Fluorobenzoate degradation - Austwickia sp. Fred_18-Q3-R57-64_BATAC.85v2
KEGG pathway aus00364
Organism: Austwickia sp. Fred_18-Q3-R57-64_BATAC.85v2 (Prokaryotes > Bacteria > Actinomycetota > Austwickia)
Class: Metabolism > Xenobiotics biodegradation and metabolism

[Reactions]
  5-Fluoromuconolactone => 2-Maleylacetate. 5-Fluoromuconolactone + H2O <=> 2-Maleylacetate + Hydrofluoric acid (R08120, EC 3.1.1.45). Catalysed by carboxymethylenebutenolidase: IPK37_04085.
  4-Fluoromuconolactone => 2-Maleylacetate. 4-Fluoromuconolactone + H2O <=> 2-Maleylacetate + Hydrofluoric acid (R08121, EC 3.1.1.45). Catalysed by carboxymethylenebutenolidase: IPK37_04085.
Tyrosine metabolism in Pseudopelagicola gijangensis DSM 100564
Subsystem of EMBL GEMs Pseudopelagicola gijangensis DSM 100564, a genome-scale metabolic model of Pseudopelagicola gijangensis DSM 100564. It holds 6 reactions and 7 genes.
The model file names no subsystems; reactions are grouped by the subsystem or pathway that their identifiers have in BiGG, VMH, KEGG or MetaCyc.

- 3-(4-Hydroxyphenyl)pyruvate + O2 => CO2 + Homogentisate in the cytosol. 4 Hydroxyphenylpyruvateoxygen oxidoreductase (EC 1.13.11.27), encoded by WP_073251769.1.
- O2 + Homogentisate => H+ + 4 Maleylacetoacetate in the cytosol. Homogentisateoxygen 1 2 oxidoreductase  decyclizing (EC 1.13.11.5), encoded by WP_073252230.1.
- 4 Maleylacetoacetate => 4 Fumarylacetoacetate in the cytosol. Maleylacetoacetate isomerase (EC 5.2.1.2), encoded by WP_073252217.1.
- H2O + 4 Fumarylacetoacetate => Acetoacetate + Fumarate + H+ in the cytosol. Fumarylacetoacetase (EC 3.7.1.2), encoded by WP_073252228.1.
- 2-Hydroxyhepta-2-4-dienedioate <=> 2-Oxohept-3-ene-1,7-dioate in the cytosol. 2-hydroxyhepta-2,4-diene-1,7-dioate isomerase, encoded by WP_073250759.1 or WP_073256594.1.
- H2O + 2-Oxohept-3-ene-1,7-dioate => 2,4-Dihydroxyhept-2-enedioate in the cytosol. 2-oxo-hept-3-ene-1,7-dioate hydratase (EC 4.2.1.-), encoded by WP_073248780.1.
Organism: Pisum sativum
Source: MapMan bin assignment (PLAZA 5.0)

Genes assigned to this bin (2):
- Psat3g037680
- Psat5g026240

MapMan bin: Protein biosynthesis > organelle machinery > mitochondrial ribosome > small ribosomal subunit proteome > component mtRPS6
Identifier: 17.7.1.2.5
Parent terms: is a Protein biosynthesis > organelle machinery > mitochondrial ribosome > small ribosomal subunit proteome
# Alanine, aspartate and glutamate metabolism - Yersinia fenwicki NZRM 4767
KEGG pathway yfe00250
Organism: Yersinia fenwicki NZRM 4767
Only part of this genome's gene assignments is listed here.
Class: Metabolism > Amino acid metabolism

Reactions:
* L-Glutamate <=> Ammonia + 2-Oxoglutarate. L-Glutamate + NADP+ + H2O <=> 2-Oxoglutarate + Ammonia + NADPH + H+ (R00248, EC 1.4.1.13, 1.4.1.4). Catalysed by glutamate dehydrogenase (NADP+): gdhA (ACF3VQ_00610); glutamate synthase (NADPH) large chain: gltB (ACF3VQ_02355).
* L-Glutamine + 2-Oxoglutarate => L-Glutamate. 2 L-Glutamate + NADP+ <=> L-Glutamine + 2-Oxoglutarate + NADPH + H+ (R00114, EC 1.4.1.13). Catalysed by glutamate synthase (NADPH) large chain: gltB.
* L-Glutamine => Ammonia + L-Glutamate. L-Glutamine + H2O <=> L-Glutamate + Ammonia (R00256, EC 3.5.1.2, 6.3.5.5). Catalysed by glutaminase: glsA (ACF3VQ_02585), glsB (ACF3VQ_03775), glsA (ACF3VQ_12055); carbamoyl-phosphate synthase large subunit: carB (ACF3VQ_17580); carbamoyl-phosphate synthase small subunit: carA (ACF3VQ_17585).
* L-Glutamine => Carbamoyl phosphate. 2 ATP + L-Glutamine + HCO3- + H2O <=> 2 ADP + Orthophosphate + L-Glutamate + Carbamoyl phosphate (R00575, EC 6.3.5.5). Catalysed by carbamoyl-phosphate synthase large subunit: carB; carbamoyl-phosphate synthase small subunit: carA.
* L-Glutamine => D-Glucosamine 6-phosphate. L-Glutamine + D-Fructose 6-phosphate <=> L-Glutamate + D-Glucosamine 6-phosphate (R00768, EC 2.6.1.16). Catalysed by glutamine---fructose-6-phosphate transaminase (isomerizing): glmS (ACF3VQ_21355).
* L-Glutamine => 5-Phosphoribosylamine. 5-Phosphoribosylamine + Diphosphate + L-Glutamate <=> L-Glutamine + 5-Phospho-alpha-D-ribose 1-diphosphate + H2O (R01072, EC 2.4.2.14). Catalysed by amidophosphoribosyltransferase: purF (ACF3VQ_06850).
* (S)-1-Pyrroline-5-carboxylate <=> L-Glutamate. (S)-1-Pyrroline-5-carboxylate + NAD+ + 2 H2O <=> L-Glutamate + NADH + H+ (R00707, EC 1.2.1.88). Catalysed by RHH-type transcriptional regulator, proline utilization regulon repressor / proline dehydrogenase / delta 1-pyrroline-5-carboxylate dehydrogenase: putA (ACF3VQ_09670).
* (S)-1-Pyrroline-5-carboxylate <=> L-Glutamate. (S)-1-Pyrroline-5-carboxylate + NADP+ + 2 H2O <=> L-Glutamate + NADPH + H+ (R00708, EC 1.2.1.88). Catalysed by RHH-type transcriptional regulator, proline utilization regulon repressor / proline dehydrogenase / delta 1-pyrroline-5-carboxylate dehydrogenase: putA.
* L-Asparagine => L-Aspartate. L-Asparagine + H2O <=> L-Aspartate + Ammonia (R00485, EC 3.5.1.1). Catalysed by L-asparaginase: ansB (ACF3VQ_07790), ansA (ACF3VQ_11265).
* L-Aspartate => Fumarate. L-Aspartate <=> Fumarate + Ammonia (R00490, EC 4.3.1.1). Catalysed by aspartate ammonia-lyase: aspA (ACF3VQ_18995).
* L-Aspartate <=> L-Asparagine. ATP + L-Aspartate + L-Glutamine + H2O <=> AMP + Diphosphate + L-Asparagine + L-Glutamate (R00578, EC 6.3.5.4). Catalysed by asparagine synthase (glutamine-hydrolysing): asnB (ACF3VQ_14695).
* L-Aspartate => N-(L-Arginino)succinate. ATP + L-Citrulline + L-Aspartate <=> AMP + Diphosphate + N-(L-Arginino)succinate (R01954, EC 6.3.4.5). Catalysed by argininosuccinate synthase: argG (ACF3VQ_13085).
* N-(L-Arginino)succinate => Fumarate. N-(L-Arginino)succinate <=> Fumarate + L-Arginine (R01086, EC 4.3.2.1). Catalysed by argininosuccinate lyase: argH (ACF3VQ_20475).
Organism: Lotus japonicus
Source: MapMan bin assignment (PLAZA 5.0)

Component SCD1 (1):
Lj4g0007480

Component SCD2 (4):
Lj1g0002101, Lj1g0020443, Lj4g0006726, LjContig00470g0006858

MapMan bin: Vesicle trafficking > exocytic trafficking > exocytosis regulation > Exocyst-associated SCD complex
Identifier: 22.5.2.1
Parent terms: is a Vesicle trafficking > exocytic trafficking > exocytosis regulation
Child terms with annotated genes: Vesicle trafficking > exocytic trafficking > exocytosis regulation > Exocyst-associated SCD complex > component SCD1 (1); Vesicle trafficking > exocytic trafficking > exocytosis regulation > Exocyst-associated SCD complex > component SCD2 (4)
Target: Cds2
Organism: Mus musculus (translated from human by orthology)
Identifier: Q99L43
Protein name: Phosphatidate cytidylyltransferase 2

Regulation collected from pathway and interaction resources:
Ar (Androgen receptor) regulates transcription of Cds2 [HTRIdb; PMID 20610535]
MapMan bin: Solute transport > primary active transport > P-type ATPase superfamily > P1 family
Species: Fragaria vesca
Database: MapMan bin assignment (PLAZA 5.0)
Identifier: 24.1.2.1
Parent terms: is a Solute transport > primary active transport > P-type ATPase superfamily
Child terms with annotated genes: Solute transport > primary active transport > P-type ATPase superfamily > P1 family > P1B-type heavy metal cation-transporting ATPase (HMA) (9)

Solute transport > primary active transport > P-type ATPase superfamily > P1 family > P1B-type heavy metal cation-transporting ATPase (HMA) (9):
- FvH4_1g16780
- FvH4_2g11930
- FvH4_2g30930
- FvH4_3g12710
- FvH4_3g29190
- FvH4_4g07520
- FvH4_5g02090
- FvH4_5g02091
- FvH4_6g33520
Organism: Phalaenopsis equestris
Source: PlantRegMap

Genes with the motif in their promoter (570):
PEQU_00104, PEQU_00211, PEQU_00219, PEQU_00227, PEQU_00240, PEQU_00270, PEQU_00454, PEQU_00588, PEQU_00597, PEQU_00701, PEQU_00738, PEQU_00789, PEQU_00864, PEQU_00917, PEQU_00923, PEQU_00965, PEQU_00981, PEQU_00987, PEQU_01121, PEQU_01240, PEQU_01356, PEQU_01375, PEQU_01418, PEQU_01616, PEQU_01676,
PEQU_01869, PEQU_01955, PEQU_01974, PEQU_01985, PEQU_01992, PEQU_02025, PEQU_02040, PEQU_02198, PEQU_02265, PEQU_02313, PEQU_02316, PEQU_02395, PEQU_02449, PEQU_02460, PEQU_02477, PEQU_02544, PEQU_02559, PEQU_02644, PEQU_02648, PEQU_02796, PEQU_02816, PEQU_02836, PEQU_02873, PEQU_02927, PEQU_03171,
PEQU_03184, PEQU_03272, PEQU_03312, PEQU_03358, PEQU_03395, PEQU_03396, PEQU_03412, PEQU_03450, PEQU_03513, PEQU_03534, PEQU_03660, PEQU_03661, PEQU_03677, PEQU_03746, PEQU_03754, PEQU_03844, PEQU_03879, PEQU_03888, PEQU_03919, PEQU_03980, PEQU_04015, PEQU_04055, PEQU_04135, PEQU_04203, PEQU_04219,
PEQU_04223, PEQU_04286, PEQU_04304, PEQU_04310, PEQU_04311, PEQU_04333, PEQU_04370, PEQU_04381, PEQU_04459, PEQU_04599, PEQU_04620, PEQU_04782, PEQU_04873, PEQU_04876, PEQU_04970, PEQU_04990, PEQU_05028, PEQU_05180, PEQU_05237, PEQU_05253, PEQU_05302, PEQU_05330, PEQU_05368, PEQU_05435, PEQU_05481,
PEQU_05491, PEQU_05523, PEQU_05551, PEQU_05588, PEQU_05747, PEQU_05802, PEQU_05868, PEQU_05885, PEQU_06013, PEQU_06111, PEQU_06168, PEQU_06253, PEQU_06289, PEQU_06290, PEQU_06342, PEQU_06386, PEQU_06409, PEQU_06429, PEQU_06555, PEQU_06649, PEQU_06661, PEQU_06680, PEQU_06693, PEQU_06811, PEQU_06837,
PEQU_06920, PEQU_07053, PEQU_07056, PEQU_07116, PEQU_07184, PEQU_07243, PEQU_07376, PEQU_07437, PEQU_07439, PEQU_07532, PEQU_07639, PEQU_07727, PEQU_07872, PEQU_07943, PEQU_07944, PEQU_08110, PEQU_08156, PEQU_08340, PEQU_08388, PEQU_08481, PEQU_08484, PEQU_08538, PEQU_08613, PEQU_08635, PEQU_08642,
PEQU_08685, PEQU_08708, PEQU_08762, PEQU_08767, PEQU_08823, PEQU_09006, PEQU_09041, PEQU_09179, PEQU_09186, PEQU_09217, PEQU_09222, PEQU_09284, PEQU_09296, PEQU_09355, PEQU_09419, PEQU_09564, PEQU_09584, PEQU_09589, PEQU_09597, PEQU_09598, PEQU_09616, PEQU_09669, PEQU_09671, PEQU_09749, PEQU_09750,
PEQU_09766, PEQU_09902, PEQU_10017, PEQU_10031, PEQU_10089, PEQU_10109, PEQU_10139, PEQU_10237, PEQU_10267, PEQU_10370, PEQU_10413, PEQU_10488, PEQU_10538, PEQU_10581, PEQU_10589, PEQU_10642, PEQU_10684, PEQU_10907, PEQU_11013, PEQU_11121, PEQU_11149, PEQU_11153, PEQU_11242, PEQU_11445, PEQU_11488,
PEQU_11502, PEQU_11529, PEQU_11532, PEQU_11644, PEQU_11681, PEQU_11691, PEQU_11766, PEQU_11785, PEQU_11798, PEQU_11803, PEQU_12079, PEQU_12131, PEQU_12207, PEQU_12327, PEQU_12486, PEQU_12593, PEQU_12622, PEQU_12717, PEQU_12796, PEQU_12908, PEQU_13023, PEQU_13090, PEQU_13198, PEQU_13540, PEQU_13603,
PEQU_13670, PEQU_13725, PEQU_13763, PEQU_13769, PEQU_13823, PEQU_13886, PEQU_13899, PEQU_13906, PEQU_13958, PEQU_13966, PEQU_13984, PEQU_14124, PEQU_14238, PEQU_14240, PEQU_14241, PEQU_14417, PEQU_14424, PEQU_14554, PEQU_14647, PEQU_14667, PEQU_14669, PEQU_14677, PEQU_14706, PEQU_14747, PEQU_14758,
PEQU_14896, PEQU_14916, PEQU_15085, PEQU_15093, PEQU_15101, PEQU_15123, PEQU_15172, PEQU_15191, PEQU_15406, PEQU_15431, PEQU_15581, PEQU_15727, PEQU_15748, PEQU_15760, PEQU_15835, PEQU_15956, PEQU_16021, PEQU_16037, PEQU_16083, PEQU_16181, PEQU_16183, PEQU_16241, PEQU_16252, PEQU_16266, PEQU_16282,
PEQU_16291, PEQU_16378, PEQU_16384, PEQU_16409, PEQU_16419, PEQU_16520, PEQU_16609, PEQU_16834, PEQU_17012, PEQU_17026, PEQU_17028, PEQU_17171, PEQU_17265, PEQU_17314, PEQU_17410, PEQU_17483, PEQU_17485, PEQU_17517, PEQU_17577, PEQU_17581, PEQU_17596, PEQU_17748, PEQU_17841, PEQU_17864, PEQU_17865,
PEQU_17888, PEQU_18017, PEQU_18161, PEQU_18230, PEQU_18315, PEQU_18316, PEQU_18336, PEQU_18338, PEQU_18564, PEQU_18640, PEQU_18840, PEQU_18861, PEQU_18870, PEQU_18883, PEQU_18983, PEQU_19063, PEQU_19076, PEQU_19132, PEQU_19142, PEQU_19151, PEQU_19161, PEQU_19212, PEQU_19365, PEQU_19440, PEQU_19446,
PEQU_19476, PEQU_19484, PEQU_19523, PEQU_19623, PEQU_19637, PEQU_19677, PEQU_19959, PEQU_20063, PEQU_20138, PEQU_20349, PEQU_20353, PEQU_20469, PEQU_20661, PEQU_20776, PEQU_20787, PEQU_20813, PEQU_20849, PEQU_20855, PEQU_20921, PEQU_20947, PEQU_21109, PEQU_21117, PEQU_21160, PEQU_21162, PEQU_21169,
PEQU_21170, PEQU_21182, PEQU_21202, PEQU_21406, PEQU_21410, PEQU_21452, PEQU_21496, PEQU_21527, PEQU_21867, PEQU_22055, PEQU_22076, PEQU_22171, PEQU_22416, PEQU_22423, PEQU_22458, PEQU_22465, PEQU_22466, PEQU_22467, PEQU_22471, PEQU_22686, PEQU_22891, PEQU_23007, PEQU_23382, PEQU_23525, PEQU_23543,
PEQU_23563, PEQU_23661, PEQU_23663, PEQU_23711, PEQU_23758, PEQU_23799, PEQU_24108, PEQU_24147, PEQU_24306, PEQU_24374, PEQU_24594, PEQU_24601, PEQU_24697, PEQU_24778, PEQU_24790, PEQU_24940, PEQU_24990, PEQU_25025, PEQU_25050, PEQU_25120, PEQU_25234, PEQU_25242, PEQU_25275, PEQU_25320, PEQU_25458,
PEQU_25572, PEQU_25577, PEQU_25659, PEQU_25696, PEQU_25820, PEQU_25825, PEQU_25986, PEQU_26115, PEQU_26228, PEQU_26271, PEQU_26295, PEQU_26310, PEQU_26432, PEQU_26659, PEQU_26826, PEQU_26828, PEQU_26899, PEQU_27001, PEQU_27051, PEQU_27104, PEQU_27191, PEQU_27295, PEQU_27398, PEQU_27403, PEQU_27695,
PEQU_27761, PEQU_27787, PEQU_27789, PEQU_27831, PEQU_28034, PEQU_28116, PEQU_28195, PEQU_28231, PEQU_28315, PEQU_28408, PEQU_28577, PEQU_28657, PEQU_28702, PEQU_28880, PEQU_28938, PEQU_28947, PEQU_29256, PEQU_29268, PEQU_29274, PEQU_29321, PEQU_29542, PEQU_29684, PEQU_29954, PEQU_30048, PEQU_30090,
PEQU_30156, PEQU_30262, PEQU_30298, PEQU_30315, PEQU_30331, PEQU_30355, PEQU_30395, PEQU_30708, PEQU_30918, PEQU_31170, PEQU_31248, PEQU_31430, PEQU_31463, PEQU_31581, PEQU_31693, PEQU_31739, PEQU_31763, PEQU_31765, PEQU_31788, PEQU_32095, PEQU_32114, PEQU_32133, PEQU_32235, PEQU_32669, PEQU_32673,
PEQU_32705, PEQU_32776, PEQU_33122, PEQU_33251, PEQU_33257, PEQU_33294, PEQU_33395, PEQU_33400, PEQU_33463, PEQU_33568, PEQU_33584, PEQU_33784, PEQU_33912, PEQU_33917, PEQU_34255, PEQU_34770, PEQU_34880, PEQU_34918, PEQU_35026, PEQU_35299, PEQU_35336, PEQU_35580, PEQU_35681, PEQU_35842, PEQU_35924,
PEQU_35931, PEQU_35935, PEQU_36059, PEQU_36075, PEQU_36289, PEQU_36567, PEQU_36617, PEQU_36735, PEQU_36800, PEQU_36803, PEQU_36934, PEQU_36989, PEQU_37021, PEQU_37027, PEQU_37179, PEQU_37257, PEQU_37452, PEQU_37494, PEQU_37580, PEQU_37611, PEQU_37627, PEQU_37709, PEQU_37887, PEQU_38214, PEQU_38216,
PEQU_38312, PEQU_38370, PEQU_38505, PEQU_38573, PEQU_38622, PEQU_38656, PEQU_38682, PEQU_38877, PEQU_38937, PEQU_39250, PEQU_39253, PEQU_39383, PEQU_39384, PEQU_39492, PEQU_39507, PEQU_39586, PEQU_39775, PEQU_39955, PEQU_40016, PEQU_40168, PEQU_40216, PEQU_40284, PEQU_40302, PEQU_40333, PEQU_40339,
PEQU_40450, PEQU_40521, PEQU_40684, PEQU_40830, PEQU_40993, PEQU_40996, PEQU_41018, PEQU_41083, PEQU_41091, PEQU_41295, PEQU_41333, PEQU_41385, PEQU_41541, PEQU_41559, PEQU_41589, PEQU_41757, PEQU_41768, PEQU_41873, PEQU_42076, PEQU_42269

Regulon: PEQU_12132 targets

# # # # #

* **WORK TO BE COMPLETED**:
Scan the preceding listing for the string "mitochondrial" and copy every line where it occurs.

* **WRITTEN RESPONSE**:
MapMan bin: Protein biosynthesis > organelle machinery > mitochondrial ribosome > small ribosomal subunit proteome > component mtRPS6
Parent terms: is a Protein biosynthesis > organelle machinery > mitochondrial ribosome > small ribosomal subunit proteome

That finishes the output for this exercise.